The ruling comes a few months after the United Nations Committee for the Elimination of Discrimination Against Women (CEDAW Committee) published its views in S.T. v Russia. The CEDAW Committee monitors State compliance with the CEDAW Convention, and hears individual complaints alleging Convention violations against State Parties. However, the Committee’s communications are non-binding on State Parties. In S.T. v Russia, the Committee found that Russia had failed to uphold the rights of the victim of severe domestic violence in question under the Convention, and had directly perpetuated sex-based discrimination and stereotypes in its handling of her case.
Despite the acknowledgement of injustice for victims of domestic violence in Russia by both the CEDAW Committee and the Court, Russia has not yet complied with these international decisions. As an alternative, the Strasbourg Court could invoke the so-called ‘pilot judgment procedure’ under Article 46 of the European Convention as a pressure tool for reforms. Under this procedure, the Court recognises a systematic problem in a Member State and urges its government to adopt policy and legal reforms so as to prevent violations of the same nature from occurring in the (near) future.
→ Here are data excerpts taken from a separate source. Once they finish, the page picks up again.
# Propanoate metabolism - Halarcobacter anaerophilus
KEGG pathway aana00640
Organism: Halarcobacter anaerophilus (Prokaryotes > Bacteria > Campylobacterota > Halarcobacter)
Class: Metabolism > Carbohydrate metabolism

[Methylcitrate cycle (module M00982, partly present)]
1) Oxaloacetate + Propanoyl-CoA <=> 2-Methylcitrate. 2-Methylcitrate + CoA <=> Propanoyl-CoA + Oxaloacetate + H2O (R00931, EC 2.3.3.5). Catalysed by 2-methylcitrate synthase: prpC (AANAER_2573).
2) 2-Methylcitrate => 2-Methyl-trans-aconitate. 2-Methylcitrate <=> 2-Methyl-trans-aconitate + H2O (R11263, EC 4.2.1.117). Catalysed by 2-methylcitrate dehydratase (2-methyl-trans-aconitate forming): acnD (AANAER_2574).
3) 2-Methyl-trans-aconitate <=> (Z)-But-2-ene-1,2,3-tricarboxylate (R11264, EC 5.3.3.-). Catalysed by 2-methylaconitate isomerase: prpF (AANAER_2575).
4) (Z)-But-2-ene-1,2,3-tricarboxylate <=> (2S,3R)-3-Hydroxybutane-1,2,3-tricarboxylate. (2S,3R)-3-Hydroxybutane-1,2,3-tricarboxylate <=> (Z)-But-2-ene-1,2,3-tricarboxylate + H2O (R04425, EC 4.2.1.99). Catalysed by aconitate hydratase 2 / 2-methylisocitrate dehydratase: acnB (AANAER_1106); aconitate hydratase A / 2-methylisocitrate dehydratase: acnA (AANAER_1787).
5) (2S,3R)-3-Hydroxybutane-1,2,3-tricarboxylate <=> Succinate. (2S,3R)-3-Hydroxybutane-1,2,3-tricarboxylate <=> Pyruvate + Succinate (R00409, EC 4.1.3.30). Catalysed by methylisocitrate lyase: prpB (AANAER_2572).
6) Succinate => Fumarate. Reaction R02164. No gene of this genome is placed on this step.
7) Fumarate => (S)-Malate. (S)-Malate <=> Fumarate + H2O (R01082, EC 4.2.1.2). Catalysed by fumarate hydratase, class I: fumA1 (AANAER_0392), fumA2 (AANAER_1364); fumarate hydratase, class II: fumC (AANAER_1363).
8) (S)-Malate => Oxaloacetate. (S)-Malate + NAD+ <=> Oxaloacetate + NADH + H+ (R00342, EC 1.1.1.37). Catalysed by malate dehydrogenase: mdh1 (AANAER_1253), mdh2 (AANAER_1735). Alternatively: (S)-Malate + Quinone <=> Oxaloacetate + Hydroquinone (R00361, EC 1.1.5.4). Catalysed by malate dehydrogenase (quinone): mqo (AANAER_0713).

[Further reactions]
- Propanoyl-CoA <=> Propionyladenylate. Propionyladenylate + CoA <=> AMP + Propanoyl-CoA (R00926, EC 6.2.1.1). Catalysed by acetyl-CoA synthetase: AANAER_1376.
- Propionyladenylate <=> Propanoate. ATP + Propanoate <=> Diphosphate + Propionyladenylate (R01354, EC 6.2.1.1). Catalysed by acetyl-CoA synthetase: AANAER_1376.
- Propanoyl-CoA => 2-Oxobutanoate. 2 Oxidized ferredoxin + 2-Oxobutanoate + CoA <=> 2 Reduced ferredoxin + Propanoyl-CoA + CO2 + 2 H+ (R01199, EC 1.2.7.1). Catalysed by pyruvate ferredoxin oxidoreductase alpha subunit: porA (AANAER_0265); pyruvate ferredoxin oxidoreductase beta subunit: porB (AANAER_0264); pyruvate ferredoxin oxidoreductase delta subunit: porD (AANAER_0266); pyruvate ferredoxin oxidoreductase gamma subunit: porG (AANAER_0267).
- Propanoyl phosphate <=> Propanoyl-CoA. Propanoyl-CoA + Orthophosphate <=> Propanoyl phosphate + CoA (R00921, EC 2.3.1.8). Catalysed by phosphate acetyltransferase: pta1 (AANAER_0688), pta2 (AANAER_0690).
- Enzyme N6-(dihydrolipoyl)lysine => Enzyme N6-(lipoyl)lysine. Enzyme N6-(dihydrolipoyl)lysine + NAD+ <=> Enzyme N6-(lipoyl)lysine + NADH + H+ (R07618, EC 1.8.1.4). Catalysed by dihydrolipoyl dehydrogenase: lpdA (AANAER_1383), gcvL (AANAER_2977).
- Propanoate <=> Propanoyl phosphate. ATP + Propanoate <=> ADP + Propanoyl phosphate (R01353, EC 2.7.2.1). Catalysed by acetate kinase: ackA1 (AANAER_0687), ackA2 (AANAER_0689), ackA3 (AANAER_0693).
- Propenoyl-CoA => Propanoyl-CoA. Propanoyl-CoA + NADP+ <=> Propenoyl-CoA + NADPH + H+ (R00919, EC 1.3.1.-). Catalysed by acrylyl-CoA reductase (NADPH): AANAER_0139.
- Acetyl-CoA => Malonyl-CoA. ATP + Acetyl-CoA + HCO3- <=> ADP + Orthophosphate + Malonyl-CoA (R00742, EC 6.4.1.2). Catalysed by acetyl-CoA carboxylase, biotin carboxylase subunit: accC (AANAER_0156); acetyl-CoA carboxylase carboxyl transferase subunit alpha: accA (AANAER_0442); acetyl-CoA carboxylase carboxyl transferase subunit beta: accD (AANAER_0623); acetyl-CoA carboxylase biotin carboxyl carrier protein: accB (AANAER_0155).
- Succinate <=> Succinyl-CoA. ATP + Succinate + CoA <=> ADP + Orthophosphate + Succinyl-CoA (R00405, EC 6.2.1.5). Catalysed by succinyl-CoA synthetase alpha subunit: sucD (AANAER_2551); succinyl-CoA synthetase beta subunit: sucC (AANAER_2550).
- 2-Hydroxybutanoic acid <=> 2-Oxobutanoate. 2-Hydroxybutanoic acid + NAD+ <=> 2-Oxobutanoate + NADH + H+ (R01000, EC 1.1.1.27). Catalysed by L-lactate dehydrogenase: AANAER_2456.
- Glycerone phosphate => Methylglyoxal. Glycerone phosphate <=> Methylglyoxal + Orthophosphate (R01016, EC 4.2.3.3). Catalysed by methylglyoxal synthase: mgsA (AANAER_2299).
- Methylglyoxal => Hydroxyacetone. Methylglyoxal + NADPH + H+ <=> Hydroxyacetone + NADP+ (R02528, EC 1.1.1.-). Catalysed by NADP-dependent alcohol dehydrogenase: AANAER_1875.
- (S)-Lactaldehyde <=> Methylglyoxal. (S)-Lactaldehyde + NADP+ <=> Methylglyoxal + NADPH + H+ (R02260, EC 1.1.1.283). Catalysed by methylglyoxal/glyoxal reductase: AANAER_2049.

[Compounds on the map]
Acetyl-CoA; Succinate; Thiamin diphosphate; Malonyl-CoA; Succinyl-CoA; beta-Alanine; Propanoyl-CoA; 2-Oxobutanoate; Glycerone phosphate; Propanoate; (S)-Lactate; 3-Oxopropanoate; (S)-Lactaldehyde; Propanal; Acrylic acid; Methylglyoxal; Propane-1,2-diol; (S)-Methylmalonyl-CoA; Propynoate; Lactoyl-CoA; Propenoyl-CoA; 3-Hydroxypropanoate; (R)-Methylmalonyl-CoA; Methylmalonate; 2-Methylcitrate; beta-Alanyl-CoA; Propanoyl phosphate; (Z)-But-2-ene-1,2,3-tricarboxylate; (2S,3R)-3-Hydroxybutane-1,2,3-tricarboxylate; Hydroxyacetone; 3-Hydroxypropionyl-CoA; Propane-1-ol; Propionyladenylate; 2-Hydroxybutanoic acid; 3-Oxopropionyl-CoA; (S)-Methylmalonate semialdehyde; Enzyme N6-(lipoyl)lysine; Enzyme N6-(dihydrolipoyl)lysine; 2-(alpha-Hydroxypropyl)thiamine diphosphate; Enzyme N6-(S-propyldihydrolipoyl)lysine; 2-Methyl-trans-aconitate

[Related pathways]
- Glycolysis / Gluconeogenesis; Citrate cycle (TCA cycle); Glycine, serine and threonine metabolism; Cysteine and methionine metabolism; Valine, leucine and isoleucine degradation; beta-Alanine metabolism; Pyruvate metabolism; C5-Branched dibasic acid metabolism; Pantothenate and CoA biosynthesis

Such a procedure could be deemed more effective for future practices - given that four more cases of domestic violence against Russia are pending before the Court - since this would ensure that the government adopts national measures required to satisfy the judgment.
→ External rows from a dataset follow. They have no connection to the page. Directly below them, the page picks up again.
Organism: Capsicum annuum
Source: MapMan bin assignment (PLAZA 5.0)

Genes assigned to this bin (2):
- CAN.G585.3
- CAN.G532.55

MapMan bin: Protein biosynthesis > organelle machinery > translation initiation > initiation factor (IF-2)
Identifier: 17.7.3.3
Parent terms: is a Protein biosynthesis > organelle machinery > translation initiation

It is yet to be seen whether international attention will contribute towards legal and policy reforms in Russia to set the systematic problem of violence against women as a national priority, as the approval of the suggested bill by the Duma is still pending. Nonetheless, the Committee of Ministers of the Council of Europe, tasked with supervising the execution of ECtHR judgments by Member States, could still put pressure on Russia by adopting decisions and resolutions to demand that the country introduces legislative reforms and, hence, conforms with international human rights standards. With 137 women being killed by their intimate partner every day, the lives of women in Russia depend on the introduction and implementation of effective laws on domestic violence.